Выдающийся российский балетмейстер, режиссер, сценарист, сценограф, педагог и народный артист СССР Олег Виноградов отмечает 85-летие. О том, как театральный режиссер Юрий Любимов спасал балет, о тайных встречах с Рудольфом Нуреевым в Париже, а также о покушениях на свою жизнь он рассказал ТАСС.

"Одержимый балетом". Олег Виноградов — о покушениях на жизнь, Нурееве и свободе творчества
© ТАСС

Как Любимов спасал балет

— Одной из самых важных ваших работ в Ленинградском Малом (Михайловском) театре стал балет "Ярославна" по "Слову о полку Игореве", где вы воспели образ русской женщины. Расскажите о нем. [Глава Ленинградского обкома КПСС Григорий] Романов его видел?

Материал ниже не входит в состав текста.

Up-regulated or higher (1398):
Aamdc, Aamp, Abcf1, Abcg2, Abhd17c, Abhd2, Abi2, Abra, Abt1, Abtb1, Acer1, Acot6, Acot9, Acox2, Actn2, Actr10, Actr1a, Actr1b, Adam19, Adam32, Adam8, Adamts20, Adat3, Adcy2, Adissp,
Adora1, Adpgk, Adprh, Adprm, Adprs, Adrm1, Adtrp, Aebp2, Aftph, Aggf1, Agmat, Agtpbp1, Ahnak, Ahnak2, Aif1l, Akain1, Akip1, Akirin2, Akr1a1, Akt2, Aldh1b1, Aldh2, Alg6, Alkbh7, Alox12,
Ampd3, Anapc15, Anapc7, Angpt4, Angptl2, Angptl3, Angptl4, Ankrd1, Ankrd10, Ankrd35, Ankrd55, Anxa1, Anxa11, Anxa13, Anxa2, Anxa4, Anxa6, Aopep, Ap1g2, Ap1s1, Ap1s2, Ap2a1, Ap2s1, Apbb1, Apobec2,
Apol6, App, Aprt, Arf5, Arf6, Arfgap3, Arhgap36, Arhgap44, Arhgdig, Arl2bp, Arl6, Arl6ip4, Arl6ip5, Armc10, Armcx3, Armcx6, Armh4, Arpc2, Arpc3, Arpp19, Arpp21, Asb6, Asl, Ass1, Atat1,
Atf3, Atg4a, Atosb, Atp13a3, Atp13a4, Atp5if1, Atp6ap2, Atp6v0d1, Atp6v0e, Atp6v1a, Atp6v1b1, Atp6v1d, Atp6v1e1, Atp6v1f, Atp6v1h, Atxn10, Aurkaip1, Avpi1, Azin1, B4galt5, B9d2, Babam2, Bag1, Bag3, Bbc3,
Bbln, Bbs2, Bcap31, Bcas2, Bcl11b, Bean1, Bet1l, Bex2, Bin1, Bin3, Birc2, Blmh, Bloc1s1, Bloc1s2, Bltp3b, Blvrb, Bok, BOLA2B, Bpifb1, Bpifb6, Brk1, Brms1, Btbd10, Btf3, Btg1,
Bud31, C2cd5, Cacnb1, Cacng1, Cacng4, Calr3, Camk2d, Caml, Camta1, Capg, Capn1, Capn11, Capn2, Capns1, Carns1, Casp3, Cast, Cav3, Cavin4, Cblc, Ccdc107, Ccdc110, Ccdc12, Ccdc122, Ccdc136,
Ccdc159, Ccdc181, Ccdc192, Ccdc71l, Ccdc88b, Ccdc90b, Ccdc97, Ccl24, Ccndbp1, Ccnq, Ccr2, Cct3, Cct7, Cct8, Cd101, Cd151, Cd28, Cd2bp2, Cd300lb, Cd55, Cd63, Cd68, Cd72, Cd74, Cd81,
Cd82, Cdc42se1, Cdc42se2, Cdc5l, Cdh13, Cdipt, Cdk2ap1, Cdk2ap2, Cdk4, Cdk5r1, Cdk6, Cdk9, Cdkl2, Cdkn1a, Cdpf1, Celsr3, Cers6, Cetn2, Cfap36, Cfl2, Cgref1, Chchd2, Chmp1a, Chmp2a, Chmp2b,
Chmp3, Chpf2, Chrna1, Chrnb1, Chrnd, Chrne, Cib1, Cibar1, Cidea, Cilp, Cimap1c, Cirbp, Cisd1, Ckap4, CKMT1B, Cks1b, Clba1, Clca1, Cldn2, Clic4, Clptm1l, Clta, Cmas, Cmtm7, Cnga3,
Cnksr1, Cntn2, Coa4, Coasy, Cobl, Cog1, Cog8, Col10a1, Col4a5, Col7a1, Colq, Commd1, Commd6, Coprs, Cops9, Copz2, Coq8b, Cox14, Cox17, Cox19, Cox8a, Cpe, Cpne2, Creld1, Crip2,
Crip3, Crnkl1, Cryab, Csnk1g3, Cspg4, Csrp1, Csrp3, Cst6, Cstb, Ctdnep1, Ctsa, Ctsl, Ctss, Ctsz, Cttn, Ctu2, Ctxn3, Cwc25, Cx3cl1, Cyb5r1, Cyb5r2, Cyb5r3, Cybc1, Cyfip2, Cyld,
Dapk2, Dbi, Dbnl, Dclk1, Dctn2, Dctn5, Ddb1, Ddc, Ddr1, Ddt, Ddx54, Degs1, Dennd2c, Depp1, Derl1, Des, Dexi, Dhrs11, Dhx34, Diablo, Diaph1, Dlgap4, Dlk2, Dll1, Dmpk,
Dnajb11, Dnajb2, Dnajb6, Dnajc30, Dnal4, Dnase2a, Dnm2, Dnttip1, Dock8, Gpt, Dpep1, Dpep2, Dpep3, Dpm1, Dspp, Duoxa1, Dusp2, Dusp29, Dusp4, Dusp5, Dxo, Dync1i2, Dync2i1, Dync2i2, Dynll1,
DYNLT2, Dysf, E2f2, E2f8, Rho, Eaf1, Ebpl, Echdc2, Eda2r, Edf1, Eef1a1, Eef1b2, Eef1d, Egf, Egln3, Egr1, Ehd4, Eid1, Eid2, Eif1b, Eif3b, Eif3d, Eif4ebp3, Eif5a, Eif6,
Emc3, Emc6, Eme2, Eml2, Emp2, Epb41l1, Ephb3, Eprs1, Erbb2, Erbin, Ergic3, Esd, Espn, Espnl, Esyt1, Evi2a, Evi2b, Exosc9, Extl1, Faap20, Fadd, Fam110a, Fam13a, Fam162a, Fam171b,
Fam174c, Fam229b, Fam234a, Fam241a, Fam32a, Fam89b, Fau, Fbxl13, Fbxl2, Fbxo24, Fbxo30, Fbxo4, Fcf1, Fdx2, Fdxr, Fetub, Fggy, Fhl1, Fhl2, Fhod1, Fibp, Fis1, Fkbp3, Fkbpl, Flii,
Fn3krp, Fndc10, Fosl1, Frem2, Frg1, Frmd8, Fsd1l, Fst, Fth1, FTL, Ftsj3, Fxyd6, Fyb1, Gabarap, Gabarapl1, Gadd45a, Galk2, Galns, Galnt5, Galnt7, Gas6, Gdf1, Gdf5, Gdi1, Gdi2,
Get4, Gga2, Gins2, Gja3, Gjd4, Gnb2, Gnb3, Gnl1, Gnl3l, Golga7b, Gpatch3, Gpc1, Gpnmb, Gprasp3, Gpx1, Gpx4, Gpx8, Gramd1a, Gramd1b, Gramd2b, Grhl1, Gria2, Grin2c, Grina, Gskip,
Gss, Gtf2h5, Gtpbp4, Gtpbp6, Guk1, Gypc, H1f8, H3-3B, Habp2, Hars1, Hax1, Hcfc1r1, Hdac4, Hddc2, Hddc3, Hes6, Hexa, Hgs, Hip1r, HLA-DMA, HLA-DQA1, Hlx, Hmces, Hmgb2, Hmgn2,
Hmox1, Hnrnpab, Hnrnpu, Hoga1, Cpd, Hoxa7, Hpgd, Hprt1, Hras, Hsbp1, Hsd17b8, Hsf2, Hsf2bp, Hsf4, Hsp90ab1, Hspa1a, Hspa2, Hspb1, Hspb2, Hspb3, Hspb7, Hspb8, Hspbp1, Htatip2, Hypk,
Iah1, Icam4, Id2, Ido2, Iffo1, IFI27L2, Ifi35, Ift122, Ift43, Ift56, Ift57, Ift70b, Igdcc4, Igf2bp2, Igfbp2, Igsf1, Igsf6, Ik, Ikbkb, Il11ra1, Il13ra1, Il20rb, Ilkap, Impdh1, Inafm1,
Ino80c, Insyn2b, Ipo4, Ippk, Iqank1, Irf3, Ist1, Itga5, Itga7, Itga9, Itgav, Itgb1, Itgb1bp2, Itm2b, Itpa, Itpkc, Iyd, Jpt1, Jsrp1, Jtb, Junb, Kank1, Kars1, Katnal2, Kcne5,
Kcnk5, Kcnn3, Kcnq4, Kctd11, Kctd2, Kctd7, Kif11, Mpp1, Klc1, Klf5, Klhdc1, Klhdc2, Klhdc8a, Klhl40, Klhl41, Kncn, Krt18, Krt8, Krt80, Lamc2, Lamp1, Lamtor1, Lamtor4, Laptm5, Lbx2,
Lcmt2, Ldlrad3, Ldlrap1, Leprotl1, Lgals1, Lgals3, Lgmn, Lims1, Lin28a, Lingo1, Lmcd1, Lmna, Lmo7, Lnpep, LOC728392, Lrfn3, Lrrc14, Lrrc30, Lrrc42, Lrrc49, Lrrc9, Lrrfip2, Lrrn2, Lsm10, Lsm4,
Lsm7, Ltbp1, LTO1, Lypla2, Lyplal1, Lyrm4, Lysmd2, Fez1, Macf1, Maea, Maged2, Mamstr, Maoa, Map1a, Map2k3, Map3k14, Map3k7cl, Mapkapk3, Mapkapk5, Mapre3, Marchf2, Marveld2, Mcrip1, Mcu, Mdm2,
Me2, Med11, Med28, Med7, Med9, Metrnl, Mettl21a, Mettl27, Mfap5, Mgat4b, Micall1, Micu1, Micu2, Mid2, Midn, Mindy1, Mknk2, Mlec, Mlip, Mllt11, Mmp11, Mnd1, Mocos, Morc4, Mpv17l2,
Mpzl3, Mrpl17, Mrpl24, Mrpl28, Mrpl33, Mrpl40, Mrpl43, Mrpl48, Mrpl52, Mrpl53, Mrpl54, Mrps12, Mrps34, Msln, Msra, Msto1, Mt3, Mt4, Mtif3, Mtmr11, Mtnr1b, Mtus2, Muc15, Mustn1, Mvd,
Mvp, Mybph, Mycbp2, Myd88, Myf6, Myh3, Myh7b, Myl12b, Myl4, Mymk, Mymx, Myo18b, Myo1a, Myo5a, Myod1, Myog, Myoz3, Naa50, Naaa, Nab2, Nabp1, Nagk, Nans, Nap1l3, Napa,
Napb, Nat9, Nav2, Nbdy, Ncam1, Ncbp1, Nckap1, Nckap1l, Ncs1, Drg1, Ndufaf8, Nectin1, Nedd8, Nelfb, Nelfe, Nenf, Nes, Neurl1a, Neurl2, Neurl3, Nfatc2, Nfkb2, Nfkbib, Nfkbie, Ngef,
Ngrn, Nhej1, Nhp2, Nhsl3, Niban2, Nifk, Ninj1, Nip7, Nkx3-1, Nlrc3, Nmrk2, Nol3, Myc, Nop16, Nosip, Npdc1, Nr2c2ap, Tec, Nras, Nrip3, Nsfl1c, Nsmce1, Nsmce3, Nsmf, Nt5c, Ntaq1,
Nubp1, Nucb1, Nudt14, Nudt16, Nudt16l1, Nufip1, Nup93, Nxn, Nyap1, Oaz1, Oaz2, Ocel1, Opn3, Orai1, Orai2, Osbpl3, Osbpl5, Osgin2, Ost4, Ostf1, Otud1, Otulin, P2rx5, Pa2g4, Pacrg,
Pacsin3, Pak1ip1, Pak4, Palm3, Pals2, Paqr7, Parm1, Parp3, Patj, Pbdc1, Pcbd1, Pcbp1, Pcdh7, Pcgf3, Pcnx4, Pdcd6, Pdcd6ip, Pdcl3, Pdk3, Pdlim3, Pdzd11, Pebp1, Pef1, Pelo, Pepd,
Perp, Pfdn2, Pfdn5, Pgap2, Pgap4, Pgls, Pgm5, Pgpep1, Pgpep1l, Phax, Phlda1, Phlda3, Phldb1, Pi4k2a, Pianp, Pierce1, Pigbos1, Pigk, Pir, Pithd1, Pitx2, Pkig, Pak1, Pkp2, Pkp3,
Plaat3, Plbd2, Plcd1, Pld1, Pld2, Pld3, Plekha5, Plekhh1, Plekhh2, Plekho1, Plet1, Plin2, Plp2, Plpp1, Plxnb2, Pmm1, Pnma8a, Poglut1, Pold4, Pole2, Pole3, Polr1d, Polr1e, Polr2d, Polr2e,
Polr2g, Polr2h, Polr3h, Pomp, Pon2, Popdc2, Popdc3, Ppcdc, Ppcs, Ppdpf, Ppfia4, Ppfibp1, Ppfibp2, Ppia, Ppp1ca, Ppp1r14b, Ppp1r16a, Ppp1r27, Ppp2ca, Ppp2r1a, Prc1, Prdx1, Prdx2, Prelid1, Prex1,
Prkaa1, Prkag3, Prkcq, Prkrip1, Prmt2, Prmt6, Prnp, Prph2, Prr12, Prr32, Prss12, Prune1, Prune2, Psd, Psd3, Psma2, Psma4, Psma5, Psma7, Psmb1, Psmb3, Psmb4, Psmb5, Psmb6, Psmc1,
Psmc2, Psmc3, Psmc4, Psmc5, Psmc6, Psmd11, Psmd13, Psmd14, Psmd3, Psmd4, Psmd5, Psmd6, Psmd7, Psmd8, Psme2, Psme3ip1, Psmg2, Psmg4, Pstpip1, Pstpip2, Ptges3l, Ptgfrn, Ptpn2, Pum3, Pycr2,
Pygo2, Pyroxd2, Qng1, Qsox1, Qtgal, Rab11a, Rab11b, Rab11fip5, Rab13, Rab15, Rab29, Rab2a, Rab31, Rab40b, Rab5if, Rabggtb, Rad52, Rae1, Ranbp1, Ranbp10, Rap1gap2, Rap2b, Raph1, Rasa3, Rassf7,
Rb1, Rbbp4, Rbck1, Rbm8a, Rbp1, Rcan1, Rccd1, Rchy1, Rcn2, Rcor2, Reep2, Rela, Relb, Rer1, Retreg2, Rexo2, Rfc5, Rftn1, Rfx5, Rfx7, Rgs10, Rhebl1, Rhoa, Rhoc, Rhog,
Ric8a, Rilp, Rilpl2, Rin1, Rassf4, Ripply1, Rnase1, Rnaseh2b, Rnf115, Rnf135, Rnf145, Rnf7, Rnh1, Rpl13a, Rpl21, Rpl23, Rpl27a, Rpl3, Rpl37a, Rpl39, Rpl41, Rplp2, Rpp25l, Rps10, Rps21,
Rps23, Rps27a, Rps27l, Rps6kb2, Rps9, Rrad, Rras, Rrs1, Rtf2, Rundc3a, Runx1, S100a1, S100a10, S100a13, S100a16, S100a3, S100a4, S100a6, S1pr2, Sack1g, Sack1h, Sacs, Samd10, Sap30, Sap30bp,
Sardh, Sart1, Sbds, Sbk1, Sbk2, Sbk3, Sbno2, Sccpdh, Scg3, Scml4, Scn5a, Sctr, Scx, Sdc2, Sdhaf4, Sec11a, Sec11c, Sec22c, Selenof, Selenok, Sem1, Sema4b, Sema4d, Septin5, Septin9,
SERF1B, Serf2, Serinc2, Serinc5, Sertad1, Sertad3, Sesn3, Sestd1, Aig1, Sf3b2, Sf3b6, Sgcd, Sgms2, Sh2d4a, Sh3bp2, Sh3d19, Sh3pxd2a, Shc4, Shisa4, Shisal1, Siah2, Sirpa, Skic2, Sla2, Slc10a3,
Slc16a5, Slc18a1, Dda1, Slc23a3, Slc25a16, Slc25a37, Slc26a1, Slc29a1, Slc2a6, Slc2a8, Slc35a1, Slc37a1, Sat2, Slc43a2, Slc44a1, Slc48a1, Slc49a3, Slc4a3, Slc4a7, Slc66a2, Slc6a19, Slc9a7, Slc9a9, Slc9b2, Slf1,
Slit3, Sln, Smarca4, Smarcb1, Smdt1, Smg9, Smim11, Smim19, Smim3, Smim7, Smoc2, Smpx, Smtnl1, Snrnp40, Snrpb, Snrpc, Snrpd1, Snrpe, Sntg1, Snx17, Snx24, Sod1, Sod3, Sohlh2, Sox11,
Sox9, Spag5, Spag7, Spcs1, Spg21, Spink5, Spire1, Spmip3, Spon2, Spry1, Spsb2, Sqstm1, Src, Srp14, Srp9, Srpk3, Srrm4, Srxn1, Ssb, Sstr2, Ssu72, St6galnac4, Stam2, Stambp, Stap2,
Stau2, Stk11ip, Stk36, Stmnd1, Stmp1, Stn1, Stom, Stoml1, Stx11, Stx18, Stx4a, Stx7, Supt3, Surf4, Susd3, Swi5, Swsap1, Sycp2l, Sync, Synpo2l, Tac4, Taf11, Taf6l, Tagap, Tal2,
Taldo1, Tbc1d10b, Tbc1d31, Tbc1d8, Tbca, Tbcb, Tbcc, Tbce, Tbx10, Tcaf1, Tceal1, Tceal7, Tceal8, Tceal9, Tcp11l2, Tcta, Tdrd9, Tead4, Tekt1, Tfe3, Tgfb1, Tgfbr2, Tgif1, Th, Thap3,
Thg1l, Thnsl2, Thoc3, Thoc6, Thpo, Thumpd1, Thumpd3, Tiam2, Timm10, Timp1, Tipin, Tiprl, Tjap1, Tjp3, Tlr2, Tlr4, Tlr6, Tmbim1, Tmbim4, Tmco4, Tmed9, Tmem125, Tmem131l, Tmem151a, Tmem158,
Tmem176a, Tmem176b, Tmem19, Tmem202, Tmem205, Tmem208, Tmem222, Tmem230, Tmem240, Tmem252, Tmem256, Tmem38b, Tmem43, Tmem50a, Tmem53, Tmem62, Tnfrsf1a, Tnip1, Tnnt2, Tom1, Tomm20, Tomm7, Tor3a, TP63, Tpd52,
Tpd52l1, Tpd52l2, Tppp3, Traf2, Traf5, Trafd1, Trappc2l, Trappc4, Trappc6a, Trim11, Trim47, Trim7, Trim72, Trim8, Trit1, Trmt112, Trp53, Trp73, Trpt1, Tsc22d4, Tsg101, Tspan15, Tspan17, Tspan31, Tspan8,
Tspo, Tssc4, Ttc12, Ttc39a, Ttc39c, Ttc9, Ttll1, Ttll12, Tuba1b, Tuba1c, Tubb6, Tulp3, Twsg1, Txn1, Txndc17, Txndc9, Tyk2, Tyw2, Uap1l1, Ube2g2, Ube2z, Ubl5, Ubtd1, Ubxn1, Ubxn4,
Ubxn6, Uchl1, Uck2, Ucp1, Ucp2, Ufsp1, Ugcg, Upk1b, Uqcc2, Uqcc3, Uqcrh, Use1, Ush1g, Usp20, Usp28, Usp4, Usp5, Vac14, Vamp2, Vars1, Vash2, Vcf1, Vmo1, Vps26c, Vps37c,
Vps51, Vti1b, Wdr13, Wdr25, Wdr31, Wdr35, Wdr47, Wdr55, Wdr74, Wdr77, Wipf3, Wrap53, Wrnip1, Wsb2, Xirp1, Xrcc5, Yju2b, Ypel2, Ypel5, Yrdc, Zbtb8os, Zc2hc1a, Zc3h15, Zdhhc13, Zdhhc14,
Zdhhc18, Zdhhc24, Zfand1, Zfp318, Zfp346, Zfp385c, Zfp414, Zfp524, Zfp579, Zfp593, Zfp641, Zfp703, Zfyve28, Zkscan14, Zkscan6, Zmat2, ZNF248, Znhit2, Zp2, Zscan18, Zswim4, Zxdc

— Нет. Но кто-то из его окружения объявил, что спектакль порочит образ русского человека. Я над "Словом о полку Игореве" долго работал, собирал материалы лет девять. Пока судьба не свела меня — с кем бы вы думали?

— С Юрием Любимовым?

— С Любимовым. В то время я стал сознавать, что советская хореография, наши балеты, стилистика, мышление, философия — все зашло в совершенный тупик. Практике сочинительства в ГИТИСе ведь тогда не учили. Я довольно быстро понял, что мне там нечего делать. Диплом об окончании вуза мне вручили после премьеры в Большом театре и очень просили периодически упоминать в интервью, что я учился в ГИТИСе.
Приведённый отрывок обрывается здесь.